News Corporation are conducted principally in the United States, Continental Europe, the United Kingdom, Australia, Asia and the Pacific Basin.

 

This communication shall not constitute an offer to sell or the solicitation of an offer to sell or the solicitation of an offer to buy any securities, nor shall there be any sale of securities in any jurisdiction in which such offer, solicitation or sale would be unlawful prior to registration or qualification under the securities laws of any such jurisdiction.

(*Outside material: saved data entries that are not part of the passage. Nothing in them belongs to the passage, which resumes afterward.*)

A KEGG organism pathway
Organism: Oscillatoria nigro-viridis (Prokaryotes > Bacteria > Cyanobacteriota > Phormidium)

[Genes]
Osc7112_2930: DNA polymerase III, alpha subunit [K02337; EC 2.7.7.7]
Osc7112_2932: nucleic acid binding OB-fold tRNA/helicase-type [K02337; EC 2.7.7.7]
Osc7112_5788: DNA polymerase III, subunits gamma and tau [K02343; EC 2.7.7.7]
Osc7112_6383: DNA polymerase III, subunits gamma and tau [K02343; EC 2.7.7.7]
Osc7112_6564: DNA polymerase III, subunits gamma and tau [K02343; EC 2.7.7.7]
Osc7112_6865: DNA polymerase III, subunits gamma and tau [K02343; EC 2.7.7.7]
Osc7112_0685: DNA polymerase III, delta prime subunit [K02341; EC 2.7.7.7]
Osc7112_5358: DNA polymerase III, delta subunit [K02340; EC 2.7.7.7]
Osc7112_6382: DNA polymerase III, delta subunit [K02340; EC 2.7.7.7]
Osc7112_6565: DNA polymerase III, delta subunit [K02340; EC 2.7.7.7]
Osc7112_0002: DNA polymerase III, beta subunit [K02338; EC 2.7.7.7]
Osc7112_6384: DNA polymerase III, beta subunit [K02338; EC 2.7.7.7]
Osc7112_6563: DNA polymerase III, beta subunit [K02338; EC 2.7.7.7]
Osc7112_6871: DNA polymerase III, beta subunit [K02338; EC 2.7.7.7]
Osc7112_3601: replicative DNA helicase [K02314; EC 5.6.2.3]
Osc7112_6536: replicative DNA helicase [K02314; EC 5.6.2.3]
Osc7112_2913: DNA primase [K02316; EC 2.7.7.101]
Osc7112_0188: single-strand binding protein [K03111]
Osc7112_5541: Ribonuclease H [K03469; EC 3.1.26.4]
Osc7112_2953: RNase HII [K03470; EC 3.1.26.4]
Osc7112_3862: DNA polymerase I [K02335; EC 2.7.7.7]

Name of this pathway: DNA replication - Oscillatoria nigro-viridis
KEGG pathway oni03030
Class: Genetic Information Processing > Replication and repair
MOCOS: Molybdenum cofactor synthase | 2 H+ + Molybdate + Adenylated molybdopterin → AMP + Cu2+ + H2O + Molybdenum cofactor | cytosol | - | WP_061556903.1 or WP_061558175.1 | -
DB4PS: 3,4-Dihydroxy-2-butanone-4-phosphate synthase | D-Ribulose 5-phosphate → 3,4-dihydroxy-2-butanone 4-phosphate + Formate + H+ | cytosol | 4.1.99.12 | - | -
RBFSa: Riboflavin synthase | 4-(1-D-Ribitylamino)-5-aminouracil + 3,4-dihydroxy-2-butanone 4-phosphate → 6,7-Dimethyl-8-(1-D-ribityl)lumazine + 2 H2O + Phosphate | cytosol | 2.5.1.78 | WP_061559260.1 and WP_061559263.1 | -
RBFSb: Riboflavin synthase | 2 6,7-Dimethyl-8-(1-D-ribityl)lumazine → 4-(1-D-Ribitylamino)-5-aminouracil + Riboflavin | cytosol | 2.5.1.9 | WP_061559260.1 and WP_061559263.1 | -
RBFK: Riboflavin kinase | ATP + Riboflavin → ADP + FMN + H+ | cytosol | 2.7.1.26 | WP_061559010.1 | -
FMNAT: FMN adenylyltransferase | ATP + FMN + H+ → FAD + Diphosphate | cytosol | 2.7.7.2 | WP_061559010.1 | -
FMNRx: FMN reductase | FMN + H+ + NADH → Reduced FMN + NAD+ | cytosol | 1.5.1.42 | WP_082810990.1 | -
E4PD: Erythrose 4-phosphate dehydrogenase | D-Erythrose 4-phosphate + H2O + NAD+ ⇌ 4-Phospho-D-erythronate + 2 H+ + NADH | cytosol | 1.2.1.72 | - | -
PERD: Erythronate 4-phosphate (4per) dehydrogenase | 4-Phospho-D-erythronate + NAD+ ⇌ H+ + NADH + 2-Oxo-3-hydroxy-4-phosphobutanoate | cytosol | 1.1.1.290 | WP_061558322.1 | -
FADRx: FAD reductase | FAD + H+ + NADH → FADH2 + NAD+ | cytosol | 1.5.1.45 | WP_061556762.1 | -
GDPDPK: GDP diphosphokinase | ATP + GDP → AMP + H+ + Guanosine 3',5'-bis(diphosphate) | cytosol | 2.7.6.5 | - | -
PPGPPDP: Guanosine-3',5'-bis(diphosphate) 3'-diphosphatase | H2O + Guanosine 3',5'-bis(diphosphate) → GDP + Diphosphate | cytosol | 3.1.7.2 | WP_082811321.1 | -
GTPCI: GTP cyclohydrolase I | GTP + H2O → 2-Amino-4-hydroxy-6-(erythro-1,2,3-trihydroxypropyl)dihydropteridine triphosphate + Formate + H+ | cytosol | 3.5.4.16 | WP_061557393.1 | -
DNTPPA: Dihydroneopterin triphosphate pyrophosphatase | 2-Amino-4-hydroxy-6-(erythro-1,2,3-trihydroxypropyl)dihydropteridine triphosphate + H2O → Dihydroneopterin monophosphate + H+ + Diphosphate | cytosol | 3.6.1.67 | WP_061556548.1 or WP_061558576.1 or WP_061559504.1 or WP_082811583.1 | -
DNMPPA: Dihydroneopterin monophosphate dephosphorylase | Dihydroneopterin monophosphate + H2O → Dihydroneopterin + Phosphate | cytosol | 3.6.1.- | WP_061558576.1 or WP_061559504.1 or WP_082811088.1 or WP_082811583.1 | -
DHNPA2r: Dihydroneopterin aldolase reversible | Dihydroneopterin ⇌ 6-hydroxymethyl dihydropterin + Glycolaldehyde | cytosol | 4.1.2.25 | WP_061557392.1 | -
HPPK2: 6-hydroxymethyl-dihydropterin pyrophosphokinase | 6-hydroxymethyl dihydropterin + ATP → 6-hydroxymethyl-dihydropterin pyrophosphate + AMP + H+ | cytosol | 2.7.6.3 | - | -
GTPCII2: GTP cyclohydrolase II (25drapp) | GTP + 3 H2O → 2,5-Diamino-6-(ribosylamino)-4-(3H)-pyrimidinone 5'-phosphate + Formate + 2 H+ + Diphosphate | cytosol | 3.5.4.25 | - | -
DHPPDA2: Diaminohydroxyphosphoribosylaminopryrimidine deaminase (25drapp) | 2,5-Diamino-6-(ribosylamino)-4-(3H)-pyrimidinone 5'-phosphate + H+ + H2O → 5-Amino-6-(5'-phosphoribosylamino)uracil + Ammonium | cytosol | 3.5.4.26 | WP_044511353.1 | -
APRAUR: 5-amino-6-(5-phosphoribosylamino)uracil reductase | 5-Amino-6-(5'-phosphoribosylamino)uracil + H+ + NADPH → 5-Amino-6-(5'-phosphoribitylamino)uracil + NADP+ | cytosol | 1.1.1.193 | WP_061559122.1 | -
PMDPHT: Pyrimidine phosphatase | 5-Amino-6-(5'-phosphoribitylamino)uracil + H2O → 4-(1-D-Ribitylamino)-5-aminouracil + Phosphate | cytosol | 3.1.3.- | - | -
GTPDPK: GTP diphosphokinase | ATP + GTP → AMP + Guanosine 3'-diphosphate 5'-triphosphate + H+ | cytosol | 2.7.6.5 | WP_061560208.1 | -
GDPTPDP: Guanosine 3'-diphosphate 5'-triphosphate 3'-diphosphatase | Guanosine 3'-diphosphate 5'-triphosphate + H2O → GTP + Diphosphate | cytosol | 3.1.7.2 | WP_082811321.1 | -
HMPK1: Hydroxymethylpyrimidine kinase (ATP) | 4-Amino-5-hydroxymethyl-2-methylpyrimidine + ATP → 4-Amino-2-methyl-5-phosphomethylpyrimidine + ADP + H+ | cytosol | 2.7.1.49 | WP_061558164.1 | -
PMPK: Phosphomethylpyrimidine kinase | 4-Amino-2-methyl-5-phosphomethylpyrimidine + ATP → 2-Methyl-4-amino-5-hydroxymethylpyrimidine diphosphate + ADP | cytosol | 2.7.4.7 | WP_061558164.1 | -
2MAHMP: 2-Methyl-4-amino-5-hydroxymethylpyrimidine diphosphatase | 2-Methyl-4-amino-5-hydroxymethylpyrimidine diphosphate + H2O → 4-Amino-2-methyl-5-phosphomethylpyrimidine + H+ + Phosphate | cytosol | - | WP_082811583.1 | -
ICHORS: Isochorismate synthase | Chorismate ⇌ Isochorismate | cytosol | 5.4.4.2 | WP_061558573.1 | -
ICHORT: Isochorismatase | H2O + Isochorismate → 2,3-Dihydro-2,3-dihydroxybenzoate + Pyruvate | cytosol | 3.3.2.1 | - | -
DHBD: 2,3-dihydro-2,3-dihydroxybenzoate dehydrogenase | 2,3-Dihydro-2,3-dihydroxybenzoate + NAD+ ⇌ 2,3-Dihydroxybenzoate + H+ + NADH | cytosol | 1.3.1.28 | WP_061557716.1 or WP_061558282.1 or WP_061560052.1 | -
Tryptophan metabolism in Streptococcus sinensis
Subsystem of 176090.4 (emmamglass/ProbioticsAndWomensHealth), a genome-scale metabolic model of Streptococcus sinensis. It holds 4 reactions and 7 genes.
The model file names no subsystems; reactions are grouped by the subsystem or pathway that their identifiers have in BiGG, VMH, KEGG or MetaCyc.

1. Indole Acetamide Hydrolase (rxn38702_c), EC 3.5.1.4
   Indole-3-acetamide + H2O => Indoleacetate + NH3  (cytosol)
   Genes: fbt:D770_25305 or vei:Veis_0353 or lagg:B0E33_10030

2. Acetyl-CoA:aralkylamine N-acetyltransferase (rxn02084_c), EC 2.3.1.87
   Serotonin + Acetyl-CoA => N-Acetylserotonin + CoA + H+  (cytosol)
   Genes: ssp:SSP2346 or sff:FOB90_08355

3. 2-Amino-3-carboxymuconate semialdehyde carboxy-lyase (rxn03003_c), EC 4.1.1.45
   2-Amino-3-carboxymuconate semialdehyde + H+ => 2-Aminomuconate semialdehyde + CO2  (cytosol)
   Genes: halg:HUG10_18735

4. 2-Aminomuconate Aminohydrolase (rxn02743_c), EC 3.5.99.5
   o-Aminomuconate + H2O => NH3 + 4-Oxalocrotonate  (cytosol)
   Genes: dye:EO087_08405

Genes: fbt:D770_25305, vei:Veis_0353, lagg:B0E33_10030, ssp:SSP2346, sff:FOB90_08355, halg:HUG10_18735, dye:EO087_08405
Cell cycle organisation > mitosis and meiosis > metaphase to anaphase transition > Anaphase-Promoting Complex/Cyclosome (APC/C)-dependent ubiquitination > APC/C E3 ubiquitin protein ligase complex > catalytic core subcomplex > component APC10
Miscanthus sinensis, MapMan bin assignment (PLAZA 5.0)

Identifier: 13.3.3.1.1.3.2
Parent terms: is a Cell cycle organisation > mitosis and meiosis > metaphase to anaphase transition > Anaphase-Promoting Complex/Cyclosome (APC/C)-dependent ubiquitination > APC/C E3 ubiquitin protein ligase complex > catalytic core subcomplex

Genes assigned to this bin (4):
Misin16G218800 Misin17G222700 MisinT571800 Misin05G106800
MapMan bin: Cell wall organisation > sporopollenin > biosynthesis > fatty acyl-CoA reductase (MS2)
Species: Cenchrus purpureus
Database: MapMan bin assignment (PLAZA 5.0)
Identifier: 21.8.1.4
Parent terms: is a Cell wall organisation > sporopollenin > biosynthesis

Genes assigned to this bin (3):
- GWHGAORA024065
- GWHGAORA026351
- GWHGAORA054613
Pathway: Chloroalkane and chloroalkene degradation - Spiroplasma litorale
KEGG pathway sll00625
Organism: Spiroplasma litorale (Prokaryotes > Bacteria > Mycoplasmatota > Spiroplasma)
Class: Metabolism > Xenobiotics biodegradation and metabolism

Reactions
- trans-3-Chloro-2-propene-1-ol => trans-3-Chloroallyl aldehyde. trans-3-Chloro-2-propene-1-ol + NAD+ <=> trans-3-Chloroallyl aldehyde + NADH + H+ (R05233, EC 1.1.1.1). Catalysed by acetaldehyde dehydrogenase / alcohol dehydrogenase: adhE (SLITO_v1c00820).
- cis-3-Chloro-2-propene-1-ol => cis-3-Chloroallyl aldehyde. cis-3-Chloro-2-propene-1-ol + NAD+ <=> cis-3-Chloroallyl aldehyde + NADH + H+ (R05234, EC 1.1.1.1). Catalysed by acetaldehyde dehydrogenase / alcohol dehydrogenase: adhE.
358742.4 (emmamglass/ProbioticsAndWomensHealth): Exchange and demand reactions
Organism: Enterocloster aldenensis
48 reactions.

Boundary reactions, extracellular, both ways: BIOT; Adenosine; Na+; Mg; L-Phenylalanine; Thiamin; K+; Riboflavin; L-Proline; Inosine; Folate; Pyridoxol; L-Leucine; Phosphate; Co2+; L-Methionine; Sulfate; Trithionate; PAN; Deoxycytidine; Fe2+; Mn2+; L-Valine; Nicotinamide; L-Tryptophan; Ca2+; Cl-; Nitrate; L-Tyrosine; H2O; H+; Nitrite; Menaquinol 8; L-Alanine; L-Arginine; L-Asparagine; L-Aspartate; L-Cysteine; L-Glutamine; L-Glutamate; Glycine; L-Histidine; L-Isoleucine; L-Lysine; L-Serine; L-Threonine; D-Glucose.

Boundary reactions, cytosol, leaves the system: Biomass.
EPlTAEG00000004257, EPlTAEG00000004258, EPlTAEG00000004260, EPlTAEG00000004261, EPlTAEG00000004264, EPlTAEG00000004272, EPlTAEG00000004277, EPlTAEG00000004283, EPlTAEG00000004285, EPlTAEG00000004287, EPlTAEG00000004293, EPlTAEG00000004297, EPlTAEG00000004300, EPlTAEG00000004301, EPlTAEG00000004303, EPlTAEG00000004304, EPlTAEG00000004310, EPlTAEG00000004319, EPlTAEG00000004321, EPlTAEG00000004329, EPlTAEG00000004333, EPlTAEG00000004338, EPlTAEG00000004351, EPlTAEG00000004353, EPlTAEG00000004357,
EPlTAEG00000004359, EPlTAEG00000004362, EPlTAEG00000004370, EPlTAEG00000004377, EPlTAEG00000004379, EPlTAEG00000004387, EPlTAEG00000004388, EPlTAEG00000004389, EPlTAEG00000004391, EPlTAEG00000004396, EPlTAEG00000004405, EPlTAEG00000004407, EPlTAEG00000004413, EPlTAEG00000004416, EPlTAEG00000004423, EPlTAEG00000004430, EPlTAEG00000004438, EPlTAEG00000004443, EPlTAEG00000004447, EPlTAEG00000004455, EPlTAEG00000004465, EPlTAEG00000004472, EPlTAEG00000004486, EPlTAEG00000004487, EPlTAEG00000004490,
EPlTAEG00000004501, EPlTAEG00000004505, EPlTAEG00000004511, EPlTAEG00000004513, EPlTAEG00000004521, EPlTAEG00000004522, EPlTAEG00000004536, EPlTAEG00000004537, EPlTAEG00000004539, EPlTAEG00000004544, EPlTAEG00000004558, EPlTAEG00000004560, EPlTAEG00000004567, EPlTAEG00000004570, EPlTAEG00000004574, EPlTAEG00000004576, EPlTAEG00000004593, EPlTAEG00000004601, EPlTAEG00000004607, EPlTAEG00000004611, EPlTAEG00000004615, EPlTAEG00000004617, EPlTAEG00000004636, EPlTAEG00000004647, EPlTAEG00000004648,
EPlTAEG00000004650, EPlTAEG00000004651, EPlTAEG00000004655, EPlTAEG00000004663, EPlTAEG00000004664, EPlTAEG00000004665, EPlTAEG00000004670, EPlTAEG00000004674, EPlTAEG00000004687, EPlTAEG00000004694, EPlTAEG00000004695, EPlTAEG00000004700, EPlTAEG00000004710, EPlTAEG00000004714, EPlTAEG00000004723, EPlTAEG00000004724, EPlTAEG00000004734, EPlTAEG00000004744, EPlTAEG00000004745, EPlTAEG00000004752, EPlTAEG00000004755, EPlTAEG00000004759, EPlTAEG00000004762, EPlTAEG00000004775, EPlTAEG00000004778,
EPlTAEG00000004786, EPlTAEG00000004787, EPlTAEG00000004788, EPlTAEG00000004796, EPlTAEG00000004807, EPlTAEG00000004808, EPlTAEG00000004811, EPlTAEG00000004813, EPlTAEG00000004815, EPlTAEG00000004818, EPlTAEG00000004854, EPlTAEG00000004855, EPlTAEG00000004885, EPlTAEG00000004887, EPlTAEG00000004891, EPlTAEG00000004894, EPlTAEG00000004895, EPlTAEG00000004896, EPlTAEG00000004901, EPlTAEG00000004902, EPlTAEG00000004906, EPlTAEG00000004909, EPlTAEG00000004928, EPlTAEG00000004934, EPlTAEG00000004948,
A KEGG organism pathway
Organism: Mycolicibacterium senegalense (Prokaryotes > Bacteria > Actinomycetota > Mycolicibacterium)

## Genes
- K3U95_00065: peptidylprolyl isomerase [K03767; EC 5.2.1.8]

The pathway described above: Viral life cycle - HIV-1 - Mycolicibacterium senegalense
KEGG pathway msen03250
Class: Genetic Information Processing > Information processing in viruses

No offering of securities shall be made except by means of an appropriate prospectus.

 

FORWARD-LOOKING STATEMENTS

 

This communication contains statements that constitute forward-looking statements within the meaning of the Private Securities Litigation Reform Act of 1995. Investors are cautioned that any such forward-looking statements are not guarantees of future performance or results and involve risks and uncertainties, and that actual results or developments may differ materially from those in the forward-looking statements as a result of various factors, including financial community and rating agency perceptions of the company and its business, operations, financial condition and the industry in which it operates and the factors described in the company’s filings with the Securities and Exchange Commission, including the sections entitled “Risk Factors” and “Management’s Discussion and Analysis of Financial Condition and Results of Operations” contained therein. The company disclaims any obligation to update the forward-looking statements contained herein.